WHAT IS EXPECTED. Look through the records below, count the lines with the word "codes", and reply with only the number.

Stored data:
====================
GO term: copper ion transport
Species: Xenopus tropicalis
Database: Gene Ontology annotations
Description: The directed movement of copper (Cu) ions into, out of or within a cell, or between cells, by means of some agent such as a transporter or pore.
Identifier: GO:0006825
Parent terms: is a transition metal ion transport
Child terms with annotated genes: copper ion import (7); copper ion transmembrane transport (4)
Aspect: biological process
Evidence codes: IBA biological aspect of ancestor

Genes annotated directly (1):
- atox1 (antioxidant 1 copper chaperone): involved in, IBA

Further genes annotated to more specific terms (8):
slc31a2, grm2, slc31a1, steap3, atp7b, atp7a, steap4.2, steap4
# JHH-4

Organism: Homo sapiens
Source: Enrichr library DepMap WG CRISPR Screens Broad CellLines 2019
Set type: genes whose CRISPR knockout reduces the fitness of a cancer cell line
Resource: https://depmap.org/

Genes (336):
MCRS1, CEP152, AAAS, NDUFB2, SAP130, ZNF638, REXO2, NDUFB5, TMEM127, CHLSN, KHDC4, ARID1A, COX10, ST13, BAK1, CS, MRPL44, KCNA10, ZNF425, RRAGA, CLK2, KBTBD2, PGM3, NPIPA5, AARSD1,
MARK2, SLC35G6, CBLN1, ILK, ZNF629, ASH1L, ATP5PB, ANKRD17, ADSS2, ZBTB7A, ERBB2, MTERF3, LIN54, FOXC2, TBP, GATB, VPS54, IGSF3, CHTOP, TRMT10C, ITGB5, TEAD1, UBA6, LINC02875, GADD45GIP1,
NDUFB7, SPDYE1, GNPNAT1, TUBB4B, INTS12, AMBRA1, PRAMEF17, OR4A47, MTERF4, MRPS17, TMEM82, MEAK7, PRODH2, PIGH, EAPP, PARD6B, ERBB3, ZNF133, CD2BP2, MT2A, MMP17, RBX1, IFNLR1, TGFBRAP1, SH3BGRL3,
NT5C, NARS2, MINDY2, TRIP12, LYPD2, EXOC2, OXA1L, NAGLU, TRAF2, GFPT1, IRF2BP2, RBM4, DMRTA2, COX18, VPS4B, CDH2, ATP5PF, TDP2, YME1L1, TEAD3, MRPL1, SREK1, WDR59, MACIR, NDUFS1,
DHX30, CDC25B, LGALS3BP, LIMS1, EFR3A, CAND1, PTMA, OGDH, OAT, COX6A1, MATR3, MRPL24, MDC1, EIF2AK4, ARID3A, PTCD1, ELMO2, MRPL51, GOLGA6L6, NDUFC2, SLX9, PHKG1, SOX15, OSBP, NDUFA10,
ACOT12, PDE12, SDHAF1, H2BC18, ITGAV, COXFA4, ARHGAP11A, BIRC6, MRPL46, KLHL7, FIG4, CDK12, DDN, CTU1, MTG1, COX19, CCDC78, COX4I1, SLC16A3, MRM2, TEPSIN, EIF3J, WDR83OS, TRUB2, KLHDC8A,
LAMTOR1, CSNK2A3, C3orf38, LCMT1, KPNA6, ATP5PO, PON1, MGAT1, SLBP, RAC3, JAG1, MPV17L2, ACTR3, DLD, MRPL23, ADAM11, PEX1, TRIM48, WASHC3, HNF1B, KRT6A, OPA1, DNAJA1, SLC1A5, MPP3,
CTNNB1, OBSL1, PRMT7, ACSL3, PFDN4, ASNS, KIF2C, COA5, ENSA, KRT17, LCN10, INS, VAC14, WWTR1, OR10C1, PEF1, TBL1XR1, PIP5K1A, TM2D3, LRWD1, SCRT1, FDX1, KIF20A, RPS10, NDUFB9,
HS6ST1, BCAN, OR2A1, EGLN1, NISCH, DLST, SOCS3, PCDHA4, PKN2, RAB11FIP4, USP17L5, ELP4, TBC1D29P, CYFIP1, KIF18B, PSG8, OGFOD1, CAMLG, MRM3, TNPO1, KDM4A, PGBDF, SYT5, MSRB1, STEAP2,
TMEM242, MED31, DDX19B, HOXA3, ATP6V0D1, RFWD3, H2AC18, WASHC5, SERF2, DDX28, COP1, SAMD4B, H3-3B, RASA4, MRPS28, ARPC2, SGPP1, UAP1, ACTG1, TIMMDC1, COX16, CYLD, LIAS, TSC22D2, PTPRU,
SETD5, ZNF283, ADNP, TIGD1, KEAP1, MRPL37, IER3, ATP5MG, MRPS30, MTRNR2L1, CERS2, FOXL2, BRPF1, NXT1, CTDSPL2, LIN52, MRPL22, H3C4, PGPEP1, STK11, NDUFS8, ZNF174, SPTSSA, DNAJC19, CTNNA1,
NDUFA9, MED27, TM2D2, NDUFB3, DPPA2, GOLGA8N, SLC30A9, KCTD10, ANKRD11, AHR, COA6, NUP58, AMY2A, EXTL1, TWF1, GSTM4, ATP5F1A, RPUSD3, COQ7, TRIP6, ZMIZ1, SMARCA4, ARHGEF7, ANKS6, FPGS,
TAF4, CSH2, CNEP1R1, TRIT1, GSTM3, EIF4EBP2, MRPL48, KMT2A, OGA, SCO1, WBP1L, DOLPP1, OGFR, SLC25A25, TRIM49C, PNISR, SUDS3, NDUFAF7, PDS5A, COX11, PIGB, ANKS3, JTB, PRP4K, HNRNPA2B1,
LRRC57, TULP1, BCL9L, PAK2, TLK2, MAST3, CTBP2, RBSN, SLC4A5, RAB7A, H2AC14
Organism: Caenorhabditis elegans
Source: WormBase anatomy annotations

Genes expressed here (4):
- lin-17 (Frizzled-4): WBPaper00027345
- lin-39 (Homeobox protein lin-39): WBPaper00001767
- mab-5 (Homeobox protein mab-5): WBPaper00001798
- ref-2 (Zinc finger transcription factor ref-2): WBPaper00005355

Structure: P8.p male
Identifier: WBbt:0008132
Parent terms: is a P8.p; is a hyp7 precursor cell
GO term: pseudouridine kinase activity
Species: Escherichia coli K-12
Database: Gene Ontology annotations
Description: Catalysis of the reaction: ATP + pseudouridine = ADP + 2 H+ + pseudouridine 5'-phosphate.
Identifier: GO:0050225
Parent terms: is a kinase activity; is a phosphotransferase activity, alcohol group as acceptor
Aspect: molecular function
Evidence codes: IBA biological aspect of ancestor; IDA direct assay; IEA electronic annotation

Genes annotated directly (2):
- psuK (putative pseudouridine kinase): enables, IDA PMID:18591240; IEA; IBA
- yeiI (putative sugar kinase YeiI): enables, IBA
SCN3B, SLC51A, REEP3, FAF1, SGCB, CPAP, SLC43A1, TOMM70, TRAM1, NR2C1, GABRA5, SLC30A2, EPC1, SEC23A, ZCCHC7, SLC25A15, PIK3C3, AMPH, HEBP1, SERPIND1, LCP1, ERP29, PSMA6, MAP1LC3A, RNPEP,
DPP7, CYP11B2, FLNA, PLS3, C9, GOT2, HK1, SREBF2, ZNF277, CAPZA2, PLA2G4C, IGKC, TRIM23, MECR, FGF6, TCEAL1, NKG7, RNF11, SF3B3, FPR2, ARPC5, RDH5, TNFSF8, UBE4B, ACSS3,
SSRP1, CDH22, CDIPT, ATP10A, RPAIN, KIFC2, NIT1, PRMT2, FJX1, DYNC2LI1, LAPTM4B, CDC5L, YTHDF2, KRT16, ARFGEF1, MCTP1, TRIM26, ABHD6, IFI16, C5AR1, LIMK2, XPR1, CHRDL1, SGMS2, CRELD1,
PRPF18, EXOC2, RBM33, MRPL24, RASSF7, PARD6B, ENSA, DNASE1, GLIS2, SIRT5, CLCC1, COL8A2, BLZF1, IRAK3, DACH1, DPAGT1, QARS, ATP11C, SCCPDH, SCAND1, GOLGA3, PLEKHG3, HINT3, GPR160, GTF3C2,
RAB43, RPS17, MRPL2, CIAPIN1, PRSS16, DYM, PAK1IP1, DESI2, BPHL, NOP16, APOLD1, OPLAH, LTV1, TTC7B, PCMTD2, SYT12, COL13A1, TRIOBP, USP47, STX1A, ZNF658, RPPH1, SCARNA17, C2orf42, HHIPL2,
BRK1, ADRA2C, CD28, ANTXR2, SSR1, RIGI, DHRS7, SLC16A7, SLC25A3, GAA, LTC4S, RPS10, NSF, OAF, SFTPA1, MTCP1, GOLM2, TP53BP1, ZP2, BIN3, KIF12, RNASE2, PRMT2IP, LYVE1, GPR83,
SPRYD4, CAPSL, TRAPPC3, CRISPLD1, ZCCHC18, OCIAD2, TLCD5, TMEM139, PRAF2, MRPS18C, THADA, ARHGAP25, SLITRK5, NPAS3, ZC3HAV1L, TMEM88, TMEM87B, ADAMTS12, MYO1A, NT5C, ADAT1, MITD1, LILRB1, SYDE2, DHDH,
MIR30D, FHIP2A, IMMP1L, ZDHHC16, VIT, TRIT1, ARHGAP9, TAB3, TMCO6, IFNLR1, GPR180, CEP135, MIOS, CEACAM5, BEND5, PGAM1, FECH, SAA3P, CYB5B, PSMB7, PPT1, NFYB, RGS8, GRIA4, RNF128,
RNASET2, HNRNPF, MEN1, TCEA3, TOB2, DLG5, ARMCX3, NBR1, TLCD1, DHODH, HLA-DMA, TCN2, ETV6, CLCN5, SMO, CPB2, BMAL2, PLEKHB1, NME3, GPR155, SUV39H2, NECTIN2, TREM2, ENPP3, FLG,
SYVN1, MSH3, FH, DLST, RPL24, TMEM106B, SATB2, CHRNA3, RYR2, ADCYAP1, ILF2, MOG, SOS2, GTF2H2, RABGEF1, KCMF1, RNF125, PHF3, CERK, CDK20, SNED1, ODF2, CBX2, COMMD10, TCIRG1,
DSN1, ATP2C1, PREX1, H3-3A, CPZ, TM9SF2, ACVR2A, PDCD11, CARD6, CEP70, STARD5, USP32, ZC3H8, CCNY, SLC66A1, KCTD5, LETM1, EYA3, HOXB9, PLA2G15, HACD2, MYO9B, ANKRD44, TENM4, DNASE2,
TMEM63A, FBXO2, ADH1C, EFNA4, FCGBP, CRBN, PRELP, TXNDC9, TERF2IP, SOX7, ELF5, STK40, PTOV1, SEC61G, U2AF1, AFDN, COX6B2, ING2, PRR13, MRPL33, RBM47, METTL1, METTL3, ARL8B, ASB2,
ASB9, KCNQ4, FKBP2, RCAN3, SNHG32, SLC7A10, STRA8, FLRT1, PLAC1, FAM219A, ASAP3, MIR302B, SNHG15, TMEM86B, MADCAM1, ECPAS, RAVER2, PBDC1, MANEAL, MFAP3, CD300LB, SMAP2, BTN1A1, ZNF202, C1orf52,
IFI27L2, LINC00261, DMBX1, COG2, PRR14, ARMC7, ADCY5, RIF1, ADARB1, LAMP1, KLKB1, BAAT, GULOP, CACNA1A, CCL22, ZFHX4, EEPD1, TBX1, PCYT2, DARS1, STK10, ABHD1, ATP6V0C, CAPZB, PDE10A,
PBX2, MYO1D, CDK16, TUSC3, FBXW7, ATP1B2, RPLP1, KCNJ1, RNF43, DHX58, GJA5, SAP18, DNAJC2, RPS11, GRHPR, SMC3, AIMP1, RPL21, DLEU2, LPCAT4, BOC, USP6NL, CHCHD7, HS6ST1, DENND1A,
ALKBH3, SNW1, TEKT1, KRT6B, PHF8, MTPAP, SALL4, CNKSR1, TBC1D19, DRC8, CST7, CLPS, PIP4K2C, NOC2L, FUT9, ANKRD2, CDC14A, STN1, PMCH, CCDC136, PARD6A, ZC3H7A, PCGF1, GPD1L, MIR192,
VPS8, ARHGEF16, SEMA5B, DENND5B, LIN37, YLPM1, PJA1, LAMC3, DOLPP1, VEZT, RBM10, IAH1, STRA13, MTRF1L, SLC16A5, ARHGAP8, PPIL2, DESI1, BARX2, CEP83, PHF13, YIPF4, TWNK
# proteasome core complex

Organism: Danio rerio
Source: Gene Ontology annotations
Aspect: cellular component
Evidence codes: IBA biological aspect of ancestor; IEA electronic annotation

A multisubunit barrel shaped endoprotease complex, which is the core of the proteasome complex.

Genes annotated directly (1):
- psmb1 (proteasome 20S subunit beta 1): part of, IEA; IBA

Genes annotated directly: part of, IEA (5):
psmb10, psmb11a, psmb13a, psmb7, psmb9a

Identifier: GO:0005839
Synonyms: macropain
Parent terms: is a intracellular protein-containing complex; is a catalytic complex; part of proteasome complex
Child terms with annotated genes: proteasome core complex, beta-subunit complex (3)
Organism: Homo sapiens
Source: DGIdb

Targets (31):
- ADAMTSL4-AS1 (ADAMTSL4 antisense RNA 1): DTC
- ALDH1A1 (aldehyde dehydrogenase 1 family member A1): DTC
- ALOX12 (arachidonate 12-lipoxygenase, 12S type): DTC
- ALOX15 (arachidonate 15-lipoxygenase): DTC
- ATAD5 (ATPase family AAA domain containing 5): DTC
- BAZ2B (bromodomain adjacent to zinc finger domain 2B): DTC
- BLM (BLM RecQ like helicase): DTC
- CCR6 (C-C motif chemokine receptor 6): DTC
- EHMT2 (euchromatic histone lysine methyltransferase 2): DTC
- FEN1 (flap structure-specific endonuclease 1): DTC
- GMNN (geminin DNA replication inhibitor): DTC
- HKDC1 (hexokinase domain containing 1): DTC
- HPGD (15-hydroxyprostaglandin dehydrogenase): DTC
- HTT (huntingtin): DTC
- IDH1 (isocitrate dehydrogenase (NADP(+)) 1): DTC
- KAT2A (lysine acetyltransferase 2A): DTC
- KDM4A (lysine demethylase 4A): DTC
- KDM4E (lysine demethylase 4E): DTC
- MAPT (microtubule associated protein tau): DTC
- NPSR1 (neuropeptide S receptor 1): DTC
- PIN1 (peptidylprolyl cis/trans isomerase, NIMA-interacting 1): DTC
- PLK1 (polo like kinase 1): DTC
- POLH (DNA polymerase eta): DTC
- POLI (DNA polymerase iota): DTC
- PTBP1 (polypyrimidine tract binding protein 1): DTC
- RAPGEF4 (Rap guanine nucleotide exchange factor 4): DTC
- SMAD3 (SMAD family member 3): DTC
- THRB (thyroid hormone receptor beta): DTC
- USP1 (ubiquitin specific peptidase 1): DTC
- VDR (vitamin D receptor): DTC
- WRN (WRN RecQ like helicase): DTC

Compound: SJ000044511
Organism: Mus musculus
Source: Enrichr library MGI Mammalian Phenotype Level 4 2024
Set type: genes associated with a phenotype
Resource: http://www.informatics.jax.org/

Genes (41):
- Adipor1 (adiponectin receptor 1)
- Akr1b10 (aldo-keto reductase family 1, member B10)
- Atp5if1 (ATP synthase inhibitory factor subunit 1)
- Bglap (bone gamma carboxyglutamate protein)
- Bscl2 (BSCL2 lipid droplet biogenesis associated, seipin)
- Ccar2 (cell cycle activator and apoptosis regulator 2)
- Ccdc198 (coiled-coil domain containing 198)
- Ceacam1 (CEA cell adhesion molecule 1)
- Ces1g (carboxylesterase 1G)
- Clock (clock circadian regulator)
- Crtc1 (CREB regulated transcription coactivator 1)
- Csf2 (colony stimulating factor 2 (granulocyte-macrophage))
- Ctf1 (cardiotrophin 1)
- Dcaf11 (DDB1 and CUL4 associated factor 11)
- Ddit3 (DNA-damage inducible transcript 3)
- Esr1 (estrogen receptor 1 (alpha))
- Fbn1 (fibrillin 1)
- Ffar4 (free fatty acid receptor 4)
- Foxo1 (forkhead box O1)
- Gdf15 (growth differentiation factor 15)
- Gpr26 (G protein-coupled receptor 26)
- Gyg1 (glycogenin 1)
- Il18 (interleukin 18)
- Letmd1 (LETM1 domain containing 1)
- Mc3r (melanocortin 3 receptor)
- Nadk2 (NAD kinase 2, mitochondrial)
- Ncor2 (nuclear receptor co-repressor 2)
- Ndufa1 (NADH:ubiquinone oxidoreductase subunit A1)
- Neu2 (neuraminidase 2)
- Nlrp3 (NLR family, pyrin domain containing 3)
- Npffr2 (neuropeptide FF receptor 2)
- Npy1r (neuropeptide Y receptor Y1)
- Npy2r (neuropeptide Y receptor Y2)
- Nsun2 (NOL1/NOP2/Sun domain family member 2)
- Nucks1 (nuclear casein kinase and cyclin-dependent kinase substrate 1)
- Opn3 (opsin 3)
- SERPINA3
- Sik2 (salt inducible kinase 2)
- Socs2 (suppressor of cytokine signaling 2)
- Tbc1d4 (TBC1 domain family, member 4)
- Xaf1 (XIAP associated factor 1)

Set: Decreased Energy Expenditure MP:0004890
====================
RESPONSE TO THIS TASK. 3